Dreams

For the last week, I've been dreaming instead of sleeping.

Somewhere around what I imagine is two or three in the morning, my mind becomes alive, and the rest of the night is full of vivid dreams, with intermittent wakings/pondering/falling back into my dreams.

In my life, I've only had one or two dreams of falling, but I've had hundreds of flying dreams. They used to be a constant, as was my constant vivid dreaming. I guess it was somewhere around the time I had children where I began waking from mostly "dreamless" sleep. Major sleep deprivation, no doubt. One dream this week was flying. Not a typical flying dream for me.

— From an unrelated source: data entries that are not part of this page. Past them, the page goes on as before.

urea cycle (BRENDA pathway; reactions matched in BKMS-react)

- argininosuccinate synthase (EC 6.3.4.5) [Homo sapiens ASS1; Mus musculus Ass1; Saccharomyces cerevisiae S288C ARG1; Escherichia coli K-12 argG; Arabidopsis thaliana At4g24830; Bacillus subtilis subsp. subtilis str. 168 argG]: ATP + L-citrulline + L-aspartate = AMP + diphosphate + 2-(Nomega-L-arginino)succinate
   note: natural substrates
   ids: KEGG R01954; MetaCyc ARGSUCCINSYN-RXN; SABIO-RK 572; BRENDA BR142,BS408483
- carbamate kinase (EC 2.7.2.2) [Escherichia coli K-12 allK]: ATP + NH3 + hydrogencarbonate = ADP + carbamoyl phosphate + H2O
   note: two-step reaction (see R01395+R12185); natural substrates
   ids: KEGG R00150; MetaCyc CARBAMATE-KINASE-RXN; BRENDA BR47825
- urea carboxylase (EC 6.3.4.6) [Saccharomyces cerevisiae S288C DUR1,2]: ATP + urea + HCO3- + H+ = ADP + phosphate + urea-1-carboxylate
   note: natural substrates
   ids: KEGG R00774; SABIO-RK 1126; BRENDA BR143
- argininosuccinate lyase (EC 4.3.2.1) [Homo sapiens ASL; Mus musculus Asl; Saccharomyces cerevisiae S288C ARG4; Escherichia coli K-12 argH; Arabidopsis thaliana At5g10920; Bacillus subtilis subsp. subtilis str. 168 argH]; adenylosuccinate lyase (EC 4.3.2.2) [Homo sapiens ADSL; Mus musculus Adsl; Saccharomyces cerevisiae S288C ADE13; Escherichia coli K-12 purB; Bacillus subtilis subsp. subtilis str. 168 purB]: 2-(Nomega-L-arginino)succinate = fumarate + L-arginine
   note: natural substrates
   ids: KEGG R01086; MetaCyc ARGSUCCINLYA-RXN; SABIO-RK 573; BRENDA BR3431
- ornithine carbamoyltransferase (EC 2.1.3.3) [Homo sapiens OTC; Mus musculus Otc; Saccharomyces cerevisiae S288C ARG3; Escherichia coli K-12 argI, argF; Arabidopsis thaliana OTC; Bacillus subtilis subsp. subtilis str. 168 argF]; putrescine carbamoyltransferase (EC 2.1.3.6); agmatine deiminase (EC 3.5.3.12) [Arabidopsis thaliana AIH]: carbamoyl phosphate + L-ornithine = phosphate + L-citrulline
   note: natural substrates
   ids: KEGG R01398; MetaCyc ORNCARBAMTRANSFER-RXN; SABIO-RK 98; BRENDA BR43950,BS140887
- allophanate hydrolase (EC 3.5.1.54) [Saccharomyces cerevisiae S288C DUR1,2]: urea-1-carboxylate + H2O = 2 CO2 + 2 NH3
   note: The yeast enzyme (but not that from green algae) also catalyses the   reaction of EC 6.3.4.6 urea carboxylase, thus bringing about the   hydrolysis of urea to CO2 and NH3 in the presence of ATP and   bicarbonate.   R00774 (6.3.4.6); natural substrates
   ids: KEGG R00005; MetaCyc ALLOPHANATE-HYDROLASE-RXN; BRENDA BR22698
- arginase (EC 3.5.3.1) [Homo sapiens ARG1, ARG2, AGMAT; Mus musculus Arg1, Arg2, Agmat; Saccharomyces cerevisiae S288C CAR1; Arabidopsis thaliana ARGAH1, ARGAH2; Bacillus subtilis subsp. subtilis str. 168 rocF]; guanidinobutyrase (EC 3.5.3.7) [Homo sapiens AGMAT; Mus musculus Agmat]: L-arginine + H2O = L-ornithine + urea
   note: natural substrates
   ids: KEGG R00551; MetaCyc ARGINASE-RXN; SABIO-RK 574; BRENDA BR19260
- citrullinase (EC 3.5.1.20); beta-ureidopropionase (EC 3.5.1.6) [Homo sapiens UPB1; Mus musculus Upb1; Arabidopsis thaliana PYD3]: L-citrulline + H2O = L-ornithine + CO2 + NH3
   note: natural substrates
   ids: KEGG R00665; MetaCyc CITRULLINASE-RXN; BRENDA BR19238,BS116217
- urease (EC 3.5.1.5) [Arabidopsis thaliana URE; Bacillus subtilis subsp. subtilis str. 168 ureC, ureB, ureA]: urea + H2O = CO2 + 2 NH3
   note: natural substrates
   ids: KEGG R00131; MetaCyc UREASE-RXN; SABIO-RK 289; BRENDA BR22694
Gene names in square brackets are Swiss-Prot proteins with that EC number.
Reaction: IDP phosphohydrolase
KEGG reaction R00961
Also called: inosine diphosphate phosphatase

## Equation
IDP + H2O <=> IMP + Orthophosphate

## Compounds
- H2O (C00001, H2O)
- Orthophosphate (C00009, H3PO4)
- IDP (C00104, C10H14N4O11P2)
- IMP (C00130, C10H13N4O8P)

## Substrate-product pairs
- IDP / IMP (RC00002)

## Pathways
- Purine metabolism (map00230)
- Metabolic pathways (map01100)
- Nucleotide metabolism (map01232)

## Enzymes
- apyrase (EC 3.6.1.5)
- nucleoside diphosphate phosphatase (EC 3.6.1.6)
- inosine diphosphate phosphatase (EC 3.6.1.64)

## Orthologs
- apyrase (ENTPD1_3_8, CD39, K01510): human ENTPD8, ENTPD1, ENTPD3; Arabidopsis AT1G14230, AT1G14240, AT1G14250, AT2G02970
- ectonucleoside triphosphate diphosphohydrolase 5/6 (ENTPD5_6, K01511): human ENTPD6, ENTPD5
- soluble calcium-activated nucleotidase 1 (CANT1, K12304): human CANT1
- ectonucleoside triphosphate diphosphohydrolase 4 (ENTPD4, LALP70, K12305): human ENTPD4
- apyrase (APY, K14641): Arabidopsis APY1, APY2
- Golgi apyrase (YND1, K14642): budding yeast YND1
- U8 snoRNA-decapping enzyme (NUDT16, K16855): human NUDT16

## Cross-references
- RHEA: 35210
ISYNA1 (Homo sapiens): relations recorded in Recon X
These relations were computed from reaction records, so a cited paper may support only one of the underlying steps.

ISYNA1 catalyses a step that follows the step catalysed by ACO1 [PMID 7061426, 7150652, 8717435, 12941308, 16906315]; ACO2 [PMID 7061426, 7150652, 8717435, 12941308, 16906315]; ACSL1 [PMID 7061426, 7150652, 8717435, 12941308, 16906315]; ACSL3 [PMID 7061426, 7150652, 8717435, 12941308, 16906315]; ACSL4 [PMID 7061426, 7150652, 8717435, 12941308, 16906315]; ACSL5 [PMID 7061426, 7150652, 8717435, 12941308, 16906315]; G6PD [PMID 12941308]; GPI [PMID 2241164, 8530082, 12941308, 19064002]; HK1 [PMID 1637300, 12941308, 15024000]; HK2 [PMID 2177945, 12941308, 15024000, 21177945]; HK3 [PMID 12941308, 15024000, 21072205]; HKDC1 [PMID 12941308, 15024000]; PGM1 [PMID 2533352, 4829444, 12941308, 15024000]; PGM2 [PMID 2533352, 4829444, 12941308, 15024000]; SLC27A2 [PMID 7061426, 7150652, 8717435, 12941308, 16906315].
ISYNA1 catalyses a step that precedes the step catalysed by IMPA1 [PMID 1377913, 2906139, 9322233, 12941308, 15024000, 17068342]; IMPA2 [PMID 1377913, 2906139, 9322233, 12941308, 15024000, 17068342].
ISYNA1 controls consumption of D-glucopyranose 6-phosphate(2-) [PMID 12941308].
ISYNA1 controls production of 1D-myo-inositol 1-phosphate(2-) [PMID 12941308].
Organism: Homo sapiens
Type: enzyme
Location: Cell membrane; Multi-pass membrane protein
General function: Involved in G-protein coupled receptor protein signaling pathway
Specific function: This is one of the several different receptors for 5- hydroxytryptamine (serotonin), a biogenic hormone that functions as a neurotransmitter, a hormone, and a mitogen. The activity of this receptor is mediated by G proteins that inhibit adenylate cyclase activity
Domains: 7tm_1 (PF00001)

## Associated metabolites
Sumatriptan; Serotonin; N-Desmethyleletriptan (PMID 10193663, 11834243, 15185063); Zolmitriptan (PMID 11752352, 15096229, 15320857, 12434581, 11834243, 9718276); Naratriptan (PMID 11752352, 14725972, 11152011, 12463278, 15320857, 14614913, 12434581); Rizatriptan (PMID 11752352, 15320857, 12434581, 9718276, 14614913)

## Gene Ontology
Component: integral to membrane; intrinsic to membrane; membrane part; cell part
Process: g-protein coupled receptor protein signaling pathway; cell surface receptor linked signaling pathway; signaling pathway; signaling

## References
PMID 15489334, PMID 8384716, PMID 8380639

Protein: 5-hydroxytryptamine receptor 1F (gene HTR1F, UniProt P30939, HMDBP02464, locus 3p12); also called 5-HT-1F, 5-HT1F, Serotonin receptor 1F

I wasn't soaring through the sky. I was inside a home. A home that belonged to friends, but bore no resemblance to their actual home. I was able to engage all of my muscles, and in doing so, float up to the ceiling. In one of my wakings, I noted how sore my abs and arms felt. And when I drifted back to the dream, I hoped that I wouldn't grow too tired to continue lifting myself from the ground and remain suspended in air. After a while, another friend came, and I was trying to teach her how to do what I was doing. Floating more than flying, but the sensation was the same.

I've been tired this week, but I don't mind because vivid dreams are familiar friends I don't see enough of. It's comforting to wake up having learned something from my subconscious. I love dreams and what they make me feel.

I must admit that ever since my floating dream, I've found myself working to align the energy in and around me in hopes that my feet will lift off the floor.